Optimization Insight: Instead, notice that every string must have the same set and count of characters after redistribution. That means, for every character in the combined pool, its total count must be divisible by the number of strings. If not, we can’t evenly split the characters across all strings.

Solution Approach

• Step 1: Count the total number of occurrences of each character across all strings. We use a hash map (dictionary) for this, as it allows O(1) lookups and updates.
• Step 2: For each character in the combined pool, check if its count is divisible by n (the number of strings). If any character fails this check, it’s impossible to redistribute them evenly.
• Step 3: If all characters pass the divisibility test, return True; otherwise, return False.
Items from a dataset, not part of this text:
- H2O + 5-hydroxy-coniferaldehyde + NADP(+) <-> H(+) + dioxygen + NADPH + coniferyl aldehyde in the intracellular. R06572 (EC 1.14.13.-), encoded by POPTR_563244 or POPTR_78934 or POPTR_836596.
- H(+) + feruloyl-CoA + NADPH <-> CoA + NADP(+) + coniferyl aldehyde in the intracellular. Coniferyl aldehyde:NADP+ oxidoreductase (CoA-feruloylating) (EC 1.2.1.44), encoded by POPTR_787395 or POPTR_813757 or POPTR_814849 or POPTR_828721 or POPTR_828723.
- H(+) + 5-hydroxy-feruloyl-CoA + NADPH <-> CoA + 5-hydroxy-coniferaldehyde + NADP(+) in the intracellular. cinnamaldehyde:NADP+ oxidoreductase (CoA-cinnamoylating) (EC 1.2.1.44), encoded by POPTR_787395 or POPTR_813757 or POPTR_814849 or POPTR_828721 or POPTR_828723.
- H(+) + S-adenosyl-L-homocysteine + sinapoyl aldehyde <-> S-adenosyl-L-methionine + 5-hydroxy-coniferaldehyde in the intracellular. S-adenosyl-L-methionine:3,4-dihydroxy-trans-cinnamate 3-O-methyltransferase (EC 2.1.1.68), encoded by POPTR_824484.
- H(+) + S-adenosyl-L-homocysteine + sinapoyl-CoA(4-) <-> S-adenosyl-L-methionine + 5-hydroxy-feruloyl-CoA in the intracellular. S-adenosyl-L-methionine:caffeoyl-CoA 3-O-methyltransferase (EC 2.1.1.104), encoded by POPTR_649581 or POPTR_805093 or POPTR_820698 or POPTR_829835.
- diphosphate(3-) + AMP + 5-hydroxy-feruloyl-CoA <-> CoA + ATP + 5-hydroxyferulate in the intracellular. 4-coumarate:CoA ligase (AMP-forming) (EC 6.2.1.12), encoded by POPTR_548019 or POPTR_639764 or POPTR_665396 or POPTR_827715 or POPTR_831184 or POPTR_837028.
- 4-coumaroyl-CoA <-> caffeoyl-CoA in the intracellular. p-coumaroyl-CoA:caffeoyl-CoA 3-hydroxylase (EC 1.14.13.-), encoded by POPTR_685839.
- H2O + cis-beta-D-glucosyl-2-hydroxycinnamate <-> cis-2-coumarate + D-glucopyranose in the intracellular. beta-D-Glucosyl-2-coumarinate glucohydrolase (EC 3.2.1.21), encoded by POPTR_1084811 or POPTR_226169 or POPTR_555358 or POPTR_571449 or POPTR_583263 or POPTR_583406 or POPTR_583407 or POPTR_755637 or POPTR_797129 or POPTR_800515 or POPTR_804519 or POPTR_821016 or POPTR_823696 or POPTR_826149 or POPTR_828294 or POPTR_856874 or POPTR_871997 or POPTR_922210.

Genes: POPTR_548019, POPTR_639764, POPTR_665396, POPTR_827715, POPTR_831184, POPTR_837028, POPTR_228016, POPTR_667815, POPTR_739479, POPTR_820249, POPTR_822571, POPTR_584578, POPTR_739008, POPTR_823837, POPTR_649581, POPTR_805093, POPTR_820698, POPTR_829835, POPTR_1084811, POPTR_226169, POPTR_555358, POPTR_571449, POPTR_583263, POPTR_583406, POPTR_583407, POPTR_755637, POPTR_797129, POPTR_800515, POPTR_804519, POPTR_821016, POPTR_823696, POPTR_826149, POPTR_828294, POPTR_856874, POPTR_871997, POPTR_922210, POPTR_787395, POPTR_813757, POPTR_814849, POPTR_828721, POPTR_828723, POPTR_554899, POPTR_587193, POPTR_784746, POPTR_685839, POPTR_824484, POPTR_563244, POPTR_78934, POPTR_836596, POPTR_809215, POPTR_563103, POPTR_1075363, POPTR_1078828, POPTR_1081949, POPTR_1091564, POPTR_1106291, POPTR_208491, POPTR_218070, POPTR_241987, POPTR_267768, POPTR_411138, POPTR_414334, POPTR_421611, POPTR_547665, POPTR_550845, POPTR_553951, POPTR_560610, POPTR_565406, POPTR_568220, POPTR_569675, POPTR_580292, POPTR_589413, POPTR_591108, POPTR_597127, POPTR_647567, POPTR_650697, POPTR_654740, POPTR_661343, POPTR_668104, POPTR_714789, POPTR_718485, POPTR_719600, POPTR_729244, POPTR_737716, POPTR_743906, POPTR_753651, POPTR_774930, POPTR_777213, POPTR_779911, POPTR_786283, POPTR_800693, POPTR_803126, POPTR_814782, POPTR_817692, POPTR_817694, POPTR_820585, POPTR_824487, POPTR_827034, POPTR_827123, POPTR_829720, POPTR_830144, POPTR_832218, POPTR_832669, POPTR_836853, POPTR_842657, POPTR_873745, POPTR_882913, POPTR_901246, POPTR_549334, POPTR_667694, POPTR_722315, POPTR_735178, POPTR_815665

This approach is efficient because we only need to scan each character once and perform a simple divisibility check.

Example Walkthrough

Sample Input: words = ["abc","aabc","bc"]

1. Count all characters:
   • "abc" → a:1, b:1, c:1
   • "aabc" → a:2, b:1, c:1
   • "bc" → b:1, c:1

   Total counts: a:3, b:3, c:3

2. Check divisibility: There are 3 strings. For each character:
   • a: 3 % 3 = 0
   • b: 3 % 3 = 0
   • c: 3 % 3 = 0

   All counts divide evenly by 3.

3. Conclusion: It is possible to redistribute the characters so that all strings are "abc".

Code Implementation

from collections import Counter

class Solution:
    def makeEqual(self, words):
        total = Counter()
        for word in words:
            total += Counter(word)
        n = len(words)
        for count in total.values():
            if count % n != 0:
                return False
        return True
      

#include <vector>
#include <string>
#include <unordered_map>
using namespace std;

class Solution {
public:
    bool makeEqual(vector<string>& words) {
        unordered_map<char, int> freq;
        for (auto& word : words) {
            for (char c : word) {
                freq[c]++;
            }
        }
        int n = words.size();
        for (auto& p : freq) {
            if (p.second % n != 0)
                return false;
        }
        return true;
    }
};
      

import java.util.*;

class Solution {
    public boolean makeEqual(String[] words) {
        int[] freq = new int[26];
        for (String word : words) {
            for (char c : word.toCharArray()) {
                freq[c - 'a']++;
            }
        }
        int n = words.length;
        for (int count : freq) {
            if (count % n != 0)
                return false;
        }
        return true;
    }
}
      

var makeEqual = function(words) {
    let freq = {};
    for (let word of words) {
        for (let c of word) {
            freq[c] = (freq[c] || 0) + 1;
        }
    }
    let n = words.length;
    for (let key in freq) {
        if (freq[key] % n !== 0)
            return false;
    }
    return true;
};
      

Time and Space Complexity

• Brute-force Approach:
  • Would involve generating all possible redistributions, which is exponential and infeasible for even moderate input sizes.
• Optimized Approach:
  • Time Complexity: O(T), where T is the total number of characters in all words. We scan each character once to count, and then iterate over at most 26 (for lowercase English) unique characters.
  • Space Complexity: O(1) if limited to lowercase English letters (since the frequency array/map is fixed size), or O(U) for U unique characters in general.

Summary

The key insight is that, for all strings to be made equal via redistribution, every character's total count must be divisible by the number of strings. By counting all characters and checking divisibility, we efficiently determine the answer in linear time. This approach is both simple and elegant, avoiding unnecessary computation and making use of basic properties of numbers and strings.